Thursday, January 9, 2014

Cold Fall

Cold Fall 

Its been almost two weeks now 
but it feels like in that time 
I have been long forgotten. 

I know it hasn't. 

I know those feelings are in there, 
somewhere....
inside the mysterious thing known as a 
"heart" 

I wonder if it would be easier if I had also 
distractions, plans, and groups of people to see, 
like yourself and the adventurous life 
that I can see from my feed. 

But it feels like that you've replaced my role 
(which I also know is untrue) 

I shouldn't wig out 
but I am. 

Why do I have to send the first message 

to old friends who know how far I am. 
How much I miss their friendship. 

Was it all words in the end? 

Was it just a dream to you?
And it was only his kiss that woke you from it? 

That kiss.... 

Something not born of 2014 
but from the damaged anxieties 
that left me broken in the year before. 

Am I akin to Lucifer? 
Falling from heavenly realms
because I chose a different path. 

To be bastardized by comrades 

as a mad devil?
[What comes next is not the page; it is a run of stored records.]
- Streptomyces coelicolor (strain ATCC BAA-471 / A3(2) / M145): purA (Q9X8P6)
- Streptomyces griseus subsp. griseus (strain JCM 4626 / CBS 651.72 / NBRC 13350 / KCC S-0626 / ISP 5235): purA (B1VMC3)
- Stutzerimonas stutzeri (Pseudomonas stutzeri): purA (O30549)
- Sulfurimonas denitrificans (strain ATCC 33889 / DSM 1251) (Thiomicrospira denitrificans (strain ATCC 33889 / DSM 1251)): purA (Q30UH5)
- Sulfurovum sp. (strain NBC37-1): purA (A6Q6M5)
- Sus scrofa (Pig): ADSS1 (A4Z6H0), ADSS2 (A4Z6H1)
- Symbiobacterium thermophilum (strain DSM 24528 / JCM 14929 / IAM 14863 / T): purA (Q67J55)
- Synechococcus elongatus (strain ATCC 33912 / PCC 7942 / FACHB-805) (Anacystis nidulans R2): purA (Q31KI0)
- Synechococcus sp. (strain ATCC 27144 / PCC 6301 / SAUG 1402/1) (Anacystis nidulans): purA (Q5N1D4)
- Synechococcus sp. (strain CC9311): purA (Q0I8J6)
- Synechococcus sp. (strain CC9605): purA (Q3ALR7)
- Synechococcus sp. (strain CC9902): purA (Q3AWR7)
- Synechococcus sp. (strain JA-2-3B'a(2-13)) (Cyanobacteria bacterium Yellowstone B-Prime): purA (Q2JQ36)
- Synechococcus sp. (strain JA-3-3Ab) (Cyanobacteria bacterium Yellowstone A-Prime): purA (Q2JQX5)
- Synechococcus sp. (strain RCC307): purA (A5GSC3)
- Synechococcus sp. (strain WH7803): purA (A5GJD1)
- Synechocystis sp. (strain ATCC 27184 / PCC 6803 / Kazusa): purA (P73290)
- Syntrophobacter fumaroxidans (strain DSM 10017 / MPOB): purA (A0LHR1)
- Syntrophomonas wolfei subsp. wolfei (strain DSM 2245B / Goettingen): purA (Q0ATY3)
- Syntrophotalea carbinolica (strain DSM 2380 / NBRC 103641 / GraBd1) (Pelobacter carbinolicus): purA (Q3A828)
- Syntrophus aciditrophicus (strain SB): purA (Q2LSI8)
- Talaromyces marneffei (strain ATCC 18224 / CBS 334.59 / QM 7333) (Penicillium marneffei): PMAA_074670 (B6QB86)
- Talaromyces stipitatus (strain ATCC 10500 / CBS 375.48 / QM 6759 / NRRL 1006) (Penicillium stipitatum): TSTA_095260 (B8M3A8)
- Teredinibacter turnerae (strain ATCC 39867 / T7901): purA (C5BRH0)
- Theileria annulata: TA17235 (Q4UAQ0)
- Theileria parva (East coast fever infection agent): TP04_0033 (Q4N3F4)
- Thermoanaerobacter pseudethanolicus (strain ATCC 33223 / 39E) (Clostridium thermohydrosulfuricum): purA (B0K8D7)
- Thermoanaerobacter sp. (strain X514): purA (B0K5I0)
- Thermobifida fusca (strain YX): purA (Q47KH7)
- Thermococcus gammatolerans (strain DSM 15229 / JCM 11827 / EJ3): purA (C5A5E2)
- Thermococcus kodakarensis (strain ATCC BAA-918 / JCM 12380 / KOD1) (Pyrococcus kodakaraensis (strain KOD1)): purA (Q5JIE6)
- Thermococcus onnurineus (strain NA1): purA (B6YWD6)
- Thermococcus sibiricus (strain DSM 12597 / MM 739): purA (C6A270)
- Thermodesulfovibrio yellowstonii (strain ATCC 51303 / DSM 11347 / YP87): purA (B5YKK9)
- Thermomicrobium roseum (strain ATCC 27502 / DSM 5159 / P-2): purA (B9KYV8)
- Thermoplasma acidophilum (strain ATCC 25905 / DSM 1728 / JCM 9062 / NBRC 15155 / AMRC-C165): purA (Q9HIH2)
- Thermoplasma volcanium (strain ATCC 51530 / DSM 4299 / JCM 9571 / NBRC 15438 / GSS1): purA (Q97C15)
- Thermosipho africanus (strain TCF52B): purA (B7IG20)
- Thermosipho melanesiensis (strain DSM 12029 / CIP 104789 / BI429): purA (A6LJT4)
- Thermosynechococcus vestitus (strain NIES-2133 / IAM M-273 / BP-1): purA (Q8DLG2)
- Thermotoga maritima (strain ATCC 43589 / DSM 3109 / JCM 10099 / NBRC 100826 / MSB8): purA (Q9X0I1)
- Thermus thermophilus (strain ATCC 27634 / DSM 579 / HB8): purA (Q5SLS1)
- Thermus thermophilus (strain ATCC BAA-163 / DSM 7039 / HB27): purA (Q72GT4)
- Thioalkalivibrio sulfidiphilus (strain HL-EbGR7): purA (B8GND3)
- Thiobacillus denitrificans (strain ATCC 25259 / T1): purA (Q3SL57)
- Tolumonas auensis (strain DSM 9187 / NBRC 110442 / TA 4): purA (C4L9M5)
- Trichlorobacter lovleyi (strain ATCC BAA-1151 / DSM 17278 / SZ) (Geobacter lovleyi): purA (B3EAS4)
- Trichodesmium erythraeum (strain IMS101): purA (Q10ZD0)
- Trichoplax adhaerens (Trichoplax reptans): TRIADDRAFT_26635 (B3S0D3)
- Trichormus variabilis (strain ATCC 29413 / PCC 7937) (Anabaena variabilis): purA (Q3MBG1)
- Triticum aestivum (Wheat): O24396
- Tropheryma whipplei (strain TW08/27) (Whipple's bacillus): purA (Q83H67)
- Tropheryma whipplei (strain Twist) (Whipple's bacillus): purA (Q83FF0)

A creature of torment? 
All for trying to go against the socialized truth 
that seems to be all for against honestly 
and hiding behind false gods and angels 
of the pleasures and quick fixes. 

In my free-all from heaven to hell, 
I wish I had my life as a book to read on  
the cold plummet down. 
As the ice winds surround my fallen body 
in a vortex of snow and emotionless wails, 
I so wish I could just turn the pages to the end 
so I know what is coming. 

As a child I always read the last page first, 
knowing that I wouldn't understand unless I read the whole thing 
for it to make perfect sense. 
So I would be okay with the closure 
of closing a book to go for another one. 

I wish I could see the end of all this, 
so I know as my Nan once said, 
"This too shall pass." 
Pass into what? 
Because in a few pages, 
all I know this could leave me cold again.